Problem description: If a line of the data below holds the string "Water", copy it.

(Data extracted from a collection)
== Segment start ==

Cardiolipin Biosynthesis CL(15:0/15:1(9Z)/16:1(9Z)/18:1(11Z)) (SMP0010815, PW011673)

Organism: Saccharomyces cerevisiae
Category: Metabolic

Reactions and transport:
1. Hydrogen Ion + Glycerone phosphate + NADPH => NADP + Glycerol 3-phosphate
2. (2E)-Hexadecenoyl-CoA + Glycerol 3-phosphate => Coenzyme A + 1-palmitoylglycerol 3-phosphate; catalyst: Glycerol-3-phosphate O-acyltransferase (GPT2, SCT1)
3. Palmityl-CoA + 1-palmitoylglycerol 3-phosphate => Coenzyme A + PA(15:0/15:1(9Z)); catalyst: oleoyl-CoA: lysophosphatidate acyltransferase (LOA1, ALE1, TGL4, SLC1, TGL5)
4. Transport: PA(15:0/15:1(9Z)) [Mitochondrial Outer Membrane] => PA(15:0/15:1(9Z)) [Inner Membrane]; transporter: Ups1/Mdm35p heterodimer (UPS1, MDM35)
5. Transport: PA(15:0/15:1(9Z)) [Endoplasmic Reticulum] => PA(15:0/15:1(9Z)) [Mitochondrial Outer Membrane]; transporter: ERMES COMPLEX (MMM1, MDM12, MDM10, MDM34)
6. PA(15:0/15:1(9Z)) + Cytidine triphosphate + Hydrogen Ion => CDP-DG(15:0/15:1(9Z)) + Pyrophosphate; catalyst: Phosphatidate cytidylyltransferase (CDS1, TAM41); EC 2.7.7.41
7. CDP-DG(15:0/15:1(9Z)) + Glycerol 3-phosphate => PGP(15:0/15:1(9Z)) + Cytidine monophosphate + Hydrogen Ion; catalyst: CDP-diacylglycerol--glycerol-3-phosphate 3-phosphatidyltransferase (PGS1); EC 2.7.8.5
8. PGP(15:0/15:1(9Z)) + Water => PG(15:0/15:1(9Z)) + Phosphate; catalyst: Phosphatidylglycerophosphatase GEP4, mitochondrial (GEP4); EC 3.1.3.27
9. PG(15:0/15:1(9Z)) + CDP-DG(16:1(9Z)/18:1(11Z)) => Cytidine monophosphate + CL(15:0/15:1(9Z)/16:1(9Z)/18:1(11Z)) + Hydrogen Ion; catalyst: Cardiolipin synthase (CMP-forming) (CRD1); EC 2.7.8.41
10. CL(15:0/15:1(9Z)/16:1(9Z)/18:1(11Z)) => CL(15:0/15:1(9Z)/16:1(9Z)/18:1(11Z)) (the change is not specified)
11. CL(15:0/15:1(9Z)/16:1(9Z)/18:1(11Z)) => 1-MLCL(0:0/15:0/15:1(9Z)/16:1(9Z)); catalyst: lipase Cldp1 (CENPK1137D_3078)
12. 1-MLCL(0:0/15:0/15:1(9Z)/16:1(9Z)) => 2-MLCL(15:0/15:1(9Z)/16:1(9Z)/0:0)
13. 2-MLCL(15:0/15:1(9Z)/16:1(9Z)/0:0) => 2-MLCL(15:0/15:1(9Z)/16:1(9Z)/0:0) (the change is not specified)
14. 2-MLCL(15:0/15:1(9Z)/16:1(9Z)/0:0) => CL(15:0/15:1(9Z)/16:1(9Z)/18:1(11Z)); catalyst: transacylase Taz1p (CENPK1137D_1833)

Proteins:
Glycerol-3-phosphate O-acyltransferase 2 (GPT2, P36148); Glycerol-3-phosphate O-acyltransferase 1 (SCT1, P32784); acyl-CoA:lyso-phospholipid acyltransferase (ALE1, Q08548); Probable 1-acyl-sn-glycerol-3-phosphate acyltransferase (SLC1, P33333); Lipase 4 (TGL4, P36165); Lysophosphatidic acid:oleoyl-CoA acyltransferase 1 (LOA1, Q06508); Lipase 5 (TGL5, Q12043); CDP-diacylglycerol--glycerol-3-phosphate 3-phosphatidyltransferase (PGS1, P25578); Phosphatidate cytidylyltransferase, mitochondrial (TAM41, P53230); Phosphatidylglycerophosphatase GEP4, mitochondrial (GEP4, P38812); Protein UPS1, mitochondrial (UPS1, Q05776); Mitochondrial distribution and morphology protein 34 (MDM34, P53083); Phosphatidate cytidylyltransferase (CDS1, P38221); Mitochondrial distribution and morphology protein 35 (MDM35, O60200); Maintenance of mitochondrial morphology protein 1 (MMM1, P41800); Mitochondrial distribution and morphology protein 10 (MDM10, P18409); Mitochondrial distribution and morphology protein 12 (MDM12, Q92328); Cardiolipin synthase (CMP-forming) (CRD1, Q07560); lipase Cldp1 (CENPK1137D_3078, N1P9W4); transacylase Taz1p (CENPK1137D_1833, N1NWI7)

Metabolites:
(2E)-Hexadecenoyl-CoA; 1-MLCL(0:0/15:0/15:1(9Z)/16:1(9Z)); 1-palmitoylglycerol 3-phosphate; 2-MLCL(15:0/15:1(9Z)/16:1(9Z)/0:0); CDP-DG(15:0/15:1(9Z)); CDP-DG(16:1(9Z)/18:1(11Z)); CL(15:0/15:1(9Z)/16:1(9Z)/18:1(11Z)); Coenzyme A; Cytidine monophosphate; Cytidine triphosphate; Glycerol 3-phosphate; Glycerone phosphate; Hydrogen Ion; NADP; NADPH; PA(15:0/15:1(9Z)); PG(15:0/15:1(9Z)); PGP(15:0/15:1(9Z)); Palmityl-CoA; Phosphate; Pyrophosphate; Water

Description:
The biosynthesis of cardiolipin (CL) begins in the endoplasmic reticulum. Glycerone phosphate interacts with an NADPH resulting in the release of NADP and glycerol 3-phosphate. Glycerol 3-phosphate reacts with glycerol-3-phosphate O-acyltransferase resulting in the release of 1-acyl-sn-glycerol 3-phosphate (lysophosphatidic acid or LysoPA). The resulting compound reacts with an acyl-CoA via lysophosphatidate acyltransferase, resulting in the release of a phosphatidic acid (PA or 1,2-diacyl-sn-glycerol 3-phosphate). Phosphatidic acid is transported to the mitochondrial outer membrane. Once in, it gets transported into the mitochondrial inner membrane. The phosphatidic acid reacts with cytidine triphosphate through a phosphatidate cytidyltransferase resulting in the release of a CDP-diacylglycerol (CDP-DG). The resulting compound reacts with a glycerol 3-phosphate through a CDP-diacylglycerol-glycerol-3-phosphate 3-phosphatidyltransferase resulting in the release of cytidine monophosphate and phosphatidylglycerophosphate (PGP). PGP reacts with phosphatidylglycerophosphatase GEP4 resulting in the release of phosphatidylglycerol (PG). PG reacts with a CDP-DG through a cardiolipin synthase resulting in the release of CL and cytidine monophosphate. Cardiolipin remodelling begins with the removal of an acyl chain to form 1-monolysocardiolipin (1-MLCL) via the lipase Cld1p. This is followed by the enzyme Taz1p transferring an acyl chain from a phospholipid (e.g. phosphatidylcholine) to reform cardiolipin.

== Segment end ==

Response to this task:
8. PGP(15:0/15:1(9Z)) + Water => PG(15:0/15:1(9Z)) + Phosphate; catalyst: Phosphatidylglycerophosphatase GEP4, mitochondrial (GEP4); EC 3.1.3.27
(2E)-Hexadecenoyl-CoA; 1-MLCL(0:0/15:0/15:1(9Z)/16:1(9Z)); 1-palmitoylglycerol 3-phosphate; 2-MLCL(15:0/15:1(9Z)/16:1(9Z)/0:0); CDP-DG(15:0/15:1(9Z)); CDP-DG(16:1(9Z)/18:1(11Z)); CL(15:0/15:1(9Z)/16:1(9Z)/18:1(11Z)); Coenzyme A; Cytidine monophosphate; Cytidine triphosphate; Glycerol 3-phosphate; Glycerone phosphate; Hydrogen Ion; NADP; NADPH; PA(15:0/15:1(9Z)); PG(15:0/15:1(9Z)); PGP(15:0/15:1(9Z)); Palmityl-CoA; Phosphate; Pyrophosphate; Water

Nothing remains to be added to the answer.